By Community Matters
“Lakewood and DuPont officials have protested the planned Point Defiance bypass, worried about Amtrak trains speeding through their neighborhoods and business districts.” To such concerns, and those of fellow-governors in Wisconsin, Ohio, and Florida who have rejected federal dollars to put high speed trains through their states, Governor Gregoire appears mystified.
“Why they’ve turned it away I have no idea, but that’s good for the state of Washington,” she said. With regards “speeding up the trains”, Gov. Gregoire needs to be brought up-to-speed.
Lakewood’s newest website, www.CommunityMattersWeb.com, solves the mystery.
Am-tax, aka Amtrak, while not a freight train it certainly comes with a lot of baggage.
Some of the headlines of recent articles with the links to their stories to be found at www.CommunityMattersWeb.com all indicate the two rails upon which Am-tax travels: the ignorance of the public, and the arrogance of those pushing the train.
- “Fast Train to Nowhere”
- “High Speed to Insolvency”
- “High-Speed Pork – Why fast trains are a waste of money”
- “Are Proposals for High Speed Rail a Boondoggle?”
Appropriately launched this past May 7th, www.CommunityMattersWeb.com commemorated “National Train Day” promoted on the website for Am-tax where riders are enticed to relax on rail while enjoying water-front views, scenic vistas, and inspiring seascapes – all of which of course will change, presumably the Am-tax website as well, should the Washington Department of Transportation (WSDOT) get its way, by-passing all of the above and double-crossing Lakewood’s business district, trains travelling through the neighborhood 14 times per day at speeds up to 79 miles per hour.

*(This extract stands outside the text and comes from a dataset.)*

Genes (1131): HNRNPH3, CENPV, PSMB3, RBP1, ZNF687, ACO2, CBFB, STXBP3, FBN3, PRNP, LCLAT1, CBX3, IGF2BP3, GATM, RCC2, ALCAM, PRPF8, CPNE1, PDE5A, NCLN, PON2, LSM2, MAD2L1, TMSB4X, CMAS, FZD1, TST, FBL, SMARCA1, PKP2, SLC2A1, TEX10, PRRC2A, FNDC3B, GYG1, SCRIB, AIG1, CAPN2, RPL35A, CORO2B, DNM1L, FHL1, LYPLAL1, SORBS3, LTBP4, TJP1, BCAT2, HMGA1, DBN1, RAB7A, TM9SF4, POSTN, GPX8, H1-10, LGMN, MAP7D1, MRPL3, EPPK1, UQCR10, CERS2, ATP5F1C, SNRPC, SELENOT, BAIAP2, POLD1, RHBDD2, SEPHS1, CD81, FLRT2, CBR4, BEND7, EEF2, CRIP1, RPL6, MYBBP1A, TFAM, B4GAT1, BCL2L1, AKAP12, TMEM106B, CTPS2, PPID, RPL4, NDUFB10, DLD, ATP6V0D1, ADA, NENF, IPO4, LSM14A, RPS20, SMARCA5, PGM5, MTHFD1, COL16A1, LNPEP, PPAT, UBA2, ACADS, GSPT2, ALPL, STMN1, GDI1, LACTB2, SCAMP1, SGCD, FLOT2, ITGB1, OS9, TSPAN6, ABHD12, GCHFR, ARHGEF1, PEX11B, AGRN, NOP56, BIN1, OGA, TBC1D13, CWC22, TRIM23, RNF170, FAM32A, FDFT1, NCAPD2, NDUFV1, CAPN1, CDC73, CLYBL, MAGT1, MRPL1, PALM2AKAP2, TFRC, CUL4B, YWHAH, SLC30A1, BCL10, ETFA, USP10, GPX1, HNRNPD, PACSIN1, MRPS5, RHOC, SPTAN1, MGST1, AK2, UQCRB, ROMO1, MRPL13, FAH, ARPC3, LSM14B, AMACR, TUBB6, PAFAH1B1, VAPB, HNRNPH2, PDLIM2, GLB1, ASL, ERLIN2, SLC38A10, SCARB2, BUD31, ITGAV, SDHA, ATP5F1D, TBCE, CNN2, ATP6V1A, B3GLCT, COX4I1, HDDC2, SDHC, NFIB, TRIR, TOMM40, CBR1, APOO, TUSC3, WARS1, GPD1, PRPS2, CAPZB, SAMM50, SEL1L, MCCC2, LTA4H, CD59, CHLSN, IPO7, SH3GLB2, NDUFS2, GPX7, DDX54, MRPL44, NAPA, TUBA1C, FBN1, ROBO2, PSPC1, RPL10A, PLIN3, GLIPR2, VAPA, ZNF24, MRPS34, CCAR1, LETM1, PITRM1, PGM2L1, PODXL, NDUFB3, M6PR, IQGAP1, CHMP6, LAMTOR2, MRPL19, POGLUT3, LZIC, COL6A2, DCTPP1, STT3B, LSAMP, INTS4, COL6A1, SCO1, FERMT2, SDF4, PTGFRN, RPL9, TCF25, GPAA1, DDI2, SLC3A2, PYGL, HDHD3, MRPL24, DHX30, ATP5PO, PFN1, TAF15, SPCS3, SFXN1, PMVK, APOE, CNTFR, MOGS, FAM114A1, GMPPA, PSMA6, MRPL37, MMP23B, IARS2, ARAP1, ISG15, MANF, ITM2C, LRP1, OGN, FKBP3, REEP3, ACADSB, KMT5C, TOR1AIP1, PDLIM4, AIDA, ABCB6, SHTN1, SPRYD4, ANXA6, BLMH, SLIRP, PSMD14, DCXR, COL1A2, MRPS22, PRTFDC1, HEPH, ENTPD5, C1QBP, ITPA, NDUFV2, ENAH, LAMP1, ATG3, COL21A1, SRSF9, ACADVL, FBLIM1, NDUFA9, MAOA, RMND1, LEMD2, CDK5, RDH10, THOC1, GCDH, SQOR, COPB2, ECH1, RCN3, FASN, LEMD3, LRPPRC, OLFML3, LAMB2, PDGFRA, SPATS2L, BCAP31, SFXN2, EEA1, PPHLN1, SORT1, RPL18A, AKT1, CANX, RRM1, MAP2K1, RAB14, NHERF1, NNT, SFRP1, CSTF2, CYC1, DDAH1, MRPL47, NOL4L, NHP2, IFT25, SIAE, PEX14, ACSL3, MOV10, PCSK5, CNOT12, SAE1, ALDH5A1, CELF1, ECHS1, C11orf68, THOC2, CENPB, PLRG1, SYK, CEP170, FLOT1, MRPS27, TMBIM6, SLC25A5, ACOT7, CLIC4, TALDO1, ANXA13, IMMT, EPS8L2, HSDL2, PLEC, SDCBP, GUCY1B1, RHOT1, UBLCP1, FABP3, CNN3, PDAP1, CPT1A, CS, CGNL1, ATAD1, STAT6, G6PD, ELMOD2, SIRT5, ARPC1A, TPBG, RAP2C, ATP9A, DBNL, BCLAF1, RPN1, GAR1, DPYSL5, WNT1, CARM1, BCAT1, TAGLN2, DOCK1, SULT1E1, HNRNPA2B1, CMBL, UBXN1, CRMP1, SEPTIN2, CLEC18A, CTNNB1, ACTR1A, KRTCAP2, DPYSL2, GNAO1, DAG1, MRPL39, CRAT, XRN2, TMEM70, NDRG3, TMED4, ZFR, NPHS2, RPL29, MME, UBE2O, NADK2, HRC, DNAJC19, CLPTM1L, SLC25A3, AGPS, MRI1, SCP2, AUH, AARS1, MCM7, COL12A1, MCM5, CRABP1, ACTN4, LARP7, SLC27A3, NDUFAF2, NCAM2, RAP1GDS1, HSPG2, GART, ALDH4A1, AGTRAP, ACTC1, ZNF326, MIOS, PXDN, IRGQ, COPE, ATP1B1, FDXR, MTDH, ITFG1, MAVS, COTL1, NEDD4L, HVCN1, SNRPD2, PSMB4, CAD, NDUFB7, RHOT2, B2M, TUBA4A, RPL31, COIL, CD109, SCAMP3, BGN, THY1, LAMA1, SYNPO, CPVL, TRAM1, CD2AP, ILF3, MBOAT7, ARMC10, SELENOH, ITGA3, RPS8, PLPP3, VDAC2, HTRA3, ARMCX3, NUP210, HAGH, TMED5, CLTB, CLINT1, MSH3, TMEM192, GM2A, COL11A1, TGFBR3, SLTM, NDUFB6, CALB1, GTF3C2, PGM1, ZSWIM9, FKBP5, LMNA, HP1BP3, H6PD, TXN, STT3A, DHX16, DCPS, TLN2, TMED9, IPO8, DLST, COX7A2, COX6B1, ELAVL1, RPA1, PURB, MRPL41, SUPT16H, RBM3, MFAP2, RPL19, PAICS, SEPTIN11, COX6C, ACOT9, IGF2BP2, SNTB1, FKBP14, MRPL33, DUSP23, CSRP2, PRPSAP2, DARS2, PLS3, IGLON5, ZYX, YKT6, RBM17, AP1G1, KGD4, ETFDH, PTPRG, SNRPE, SLC25A20, RDH11, EFNB3, HAT1, DYNLT1, THSD4, HSD17B4, CNPY3, XXYLT1, CPT2, TRIQK, EMC3, CYB5A, NT5C2, NDUFA11, CDK6, BAG2, MOXD1, LRRC17, NRIP2, AGPAT3, ARPC5L, OCIAD1, NOVA1, PREP, GRPEL1, TRIP13, DPY19L3, MRPS16, GLG1, ABHD11, FYN, FMR1, DDN, SDHB, KBTBD11, HACL2, CD46, VCAN, NDUFA8, RELA, CXADR, SPTLC2, EPHX1, NF2, TMEM205, KDM3A, MFAP1, SMIM1, PFAS, CPSF6, PFDN2, LSR, DHX8, DHX9, MAP1LC3A, LYAR, CTBP2, ACAT2, SRRM1, LGALS1, CCNK, PTBP2, MSI1, PSMB1, TMED1, MPDZ, NDUFS4, ISOC1, AMT, DCTD, PLTP, CTNNBL1, NDUFS5, PRCP, PPP1R18, SLC25A11, LONP1, LAMP2, MTAP, PDIA5, CLPP, PHB2, APPL1, SNX4, PSMA5, GLDC, FIS1, RNPEP, ST6GALNAC3, DSG2, CYFIP1, CHMP5, MIF, PITHD1, EPB41L5, EMC2, LGALS3BP, ATPAF2, SRP19, MCU, NAA50, IQGAP2, SSR3, MTX2, COL1A1, IDH3G, ARIH1, CACNA1A, MTCH2, ACOT13, FIBP, NFU1, SSRP1, NSDHL, PSIP1, ACAD9, SLC35A4, ADH5, ITM2B, ERH, KIRREL1, VAT1, TIPRL, ZFPL1, CTSC, LGALS2, IGF2R, DDB1, TOMM70, ADISSP, IPO9, AHSA1, LLGL1, LBR, RPL14, AGMAT, MECP2, DFFA, FUCA1, DDRGK1, NXN, NDUFA12, MYEF2, COL5A1, MXRA8, VMA22, EMILIN3, SSR4, MCM6, OSTC, TINAGL1, FBXO17, HM13, FXR1, EIF5, TECR, GPHN, RPS28, CTSZ, GNA11, MPC2, MRPS25, RMDN1, MFGE8, MGST3, CISD1, JUP, SWAP70, FAM162A, TBCD, LAMTOR3, IGF2BP1, TMEM63B, ATP2C1, NIPSNAP1, ARPC5, FMOD, NDUFA13, UBL5, DLAT, SPINT1, GOLIM4, TAX1BP3, SDC3, PLOD2, CENPC, TPPP3, CRYZ, CLDN11, QDPR, HNRNPL, ETHE1, BLVRA, MVD, PRMT6, TM9SF2, HADHB, DEPTOR, LUM, PCNA, TUBB3, ATP6V0C, NDUFB11, H1-0, PDHB, APRT, EHD1, LGALS3, DAXX, HINT3, GNB2, TRMT10C, SCFD2, WRNIP1, TUFM, GNAI3, SZRD1, ABCD3, CYB5R3, ACTN1, ARL2BP, SEC24D, BRD2, ARF4, FKBP7, LRP2, BPNT2, SLC37A4, NID1, CUL4A, CGN, UBQLN2, PRPF3, GLMN, NUTF2, ATP5MG, NUCLEOLIN, TMEM263, HSPH1, LASP1, C7, MRPS18B, VIL1, MRPS31, ACTR1B, DKC1, DCN, NUP37, H3-7, MRPL14, OPA1, ANXA3, CRELD1, MSI2, PSMA3, CCDC47, DNAJC13, REEP5, JAGN1, STRA6, UFSP2, SMARCD1, OSBPL1A, ADD3, DCTN4, NUCB1, DNMT1, GADD45GIP1, NDUFS8, CD200, PDLIM5, DPYSL3, JPT1, LDAH, NECTIN2, ISYNA1, APPL2, PPM1G, KANK2, DNAAF5, DHRS1, LAMTOR1, NRM, LARS2, TOR1AIP2, RAB38, FBLN1, PGAP1, FUS, GNPAT, CDK5RAP3, HSD17B11, MARVELD1, PDCD5, PDLIM7, ESD, NUMA1, CNRIP1, LIN7C, EHD4, IDUA, PSMB5, P4HA1, MYADM, PEX5, FREM2, VDAC3, YIF1A, FBLL1, GFUS, PDHX, CAMK1D, PGRMC1, FASTKD4, SRSF7, RBBP5, UMPS, TBCB, HTRA1, IGFBP7, FXR2, PSAP, FAP, SPINT2, SCAMP4, CIRBP, ASPN, FBXW4, MIX23, UFL1, TAGLN3, NDUFB4, ADGRE5, ENPEP, SLC25A13, MATN2, LAMC1, CAPZA1, AAMDC, PFN2, UQCRC1, INF2, GBE1, TM7SF2, MTX1, PPL, EMC1, CDS2, ANK3, COXFA4, TOM1L2, MCM2, RPL8, SENP7, FDPS, GOLGB1, ACBD3, CYP1B1, NUDT3, SBSPON, ACOX1, CHCHD4, COA6, LSS, GPC1, LMCD1, CHD3, RP2, PPM1B, ACSF2, RPN2, PRKCI, CYB5R1, PSAT1, CRABP2, NDUFA7, NDUFS7, ITGA9, TMED10, RAB25, DBT, STAT3, PGD, RAB6B, MAOB, NCSTN, TIMM13, DDX17, TMEM245, ETFB, OGDH, GEMIN5, NAPRT, DHX15, ESYT2, RIDA, PAFAH1B3, DAD1, GALNT2, EMILIN1, RBM15, ALG12, NCALD, HIBCH, PCYOX1, THYN1, ERLIN1, SERINC1, SSR1, ARPC2, HADHA, NES, GOSR2, IGFBP5, ENDOD1, ENDOG, MBLAC2, ANXA1, SLC25A24, CISD2, RAB24, EIF3G, LXN, GAS1, ITGA6, COL5A2, ARF6, ITGB3, NAGA, ALPK3, CRB2, SNX3, AIFM1, SRM, GOPC, MYLK, NUDT1, EDNRA, PSMA4, MVK, TPP1, PSMD10, WBP11, CYB561D2, FIP1L1, TMEM41A, PSME2, NEK9, NASP, STX7, NME4, HSPA12B, MRPL38, FUBP3, CTPS1, FKBP1A, NPHS1, MACROH2A1, GLYR1, PPIG, CELF2, NDUFA6, KIAA1210, SEC61B, VAMP8, PCOLCE, TP53I3, SRSF1, OXA1L, CNTNAP1, EIF4G3, PTPN1, SLC25A1, UQCRC2, BANF1, YWHAQ, DPM1, KHSRP, GLOD4, GPC4, HPRT1, AKT1S1, LOXL2, PAPSS1, MRTO4, NUP153, TRAP1, THSD7A, EBNA1BP2, ABCE1, EFNB1, MARCKS, SPOCK2, MRPL16, AAK1, ACSF3, F11R, PLCG2, NOP58, NOL9, SEC24B, CACNA2D2, BPHL, ACAA1, PALM, CEP135, UBFD1, SUCLG1, TRMT112, ACSS3, CDC42EP4, FHL3, MGST2, PGM3, HSPA12A, CAND1, NAGK, THOC6, NDUFA10, GDI2, GNB4, PDK3, GMDS, TMEM87A, TPR, CRTAP, UBA6, YTHDC1, DDX18, COL3A1, FAF2, RPL13, STOML2, ECHDC3, PITPNB, TMPO, MALT1, FZD2, POLD3, VDAC1, MRPL43, SYNPO2, SCRN1, SLC27A2, NDUFS1, P3H2, MAGI2, MDK, NAE1, USO1, SMYD3, GPC3, DHRS7B, POGLUT2, ECI1, SUPT6H, PRUNE1, SLC16A3, TGFBI, HNRNPDL, SFPQ, CPD, HSDL1, MRPL17, ACAT1, NDUFS6, THRAP3, COX5B, AIF1L, NONO, DGAT1, CLU, SCCPDH, DUT, VSNL1, DNAJC11, NDUFV3, CALU, KRT18, TMEM119, LIG3, FTH1, UBE2V2, IRF2BP2, NTM, PC, NCAM1, ZNF362, CDC5L, ACAA2, ARHGAP28, RAB21
Column: jciinsight-11-194759-s143.xlsx-Supplemental_Table_3-Unnamed_14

May 7th was also the eve of the 40th anniversary of Am-tax, a kick-off that ticked-off Amtrak’s founder who is now calling it “a massive failure.” Mike Opelka, author of the following excerpt, needs to call it like it is. Seems like he’s holding back:
“This week kicks off the 40th Anniversary of the money-sucking, inefficient, outmoded national rail system we call Amtrak. . . . Amtrak loses bucketloads of money every day. The national rail system operates in the red, generating huge losses and has done so each and every year of its existence. . . putting the overall tab for this antiquated, bloated and inefficient system around $50 billion dollars of taxpayer money. . . . Most private transportation companies have been forced to apply real world solutions in these difficult economic times, yet Amtrak rolls on, acting as if they were exempt from the problem. . . . four decades of massive money losses to serve the transportation needs of less than 2% of the country.”
Meanwhile, speaking of impending train wrecks, Governor Gregoire “wants a new source of revenue to pay for transportation projects, warning Monday that Washington state doesn’t have the money for key expansions or road upkeep in the years to come.”
But Am-tax rolls on. And over, the public. State Transportation Secretary Paula Hammond said “It is important that we achieve that goal (of the railway project) in cooperation with the cities and local communities along the corridor. We will all benefit from a deliberate, thorough and transparent process.” Well right now – as you read this – there’s not a whole lot of that happy-we’re-aboard sentiment reflected in the feedback from those who will be taxed to pay for Am-tax.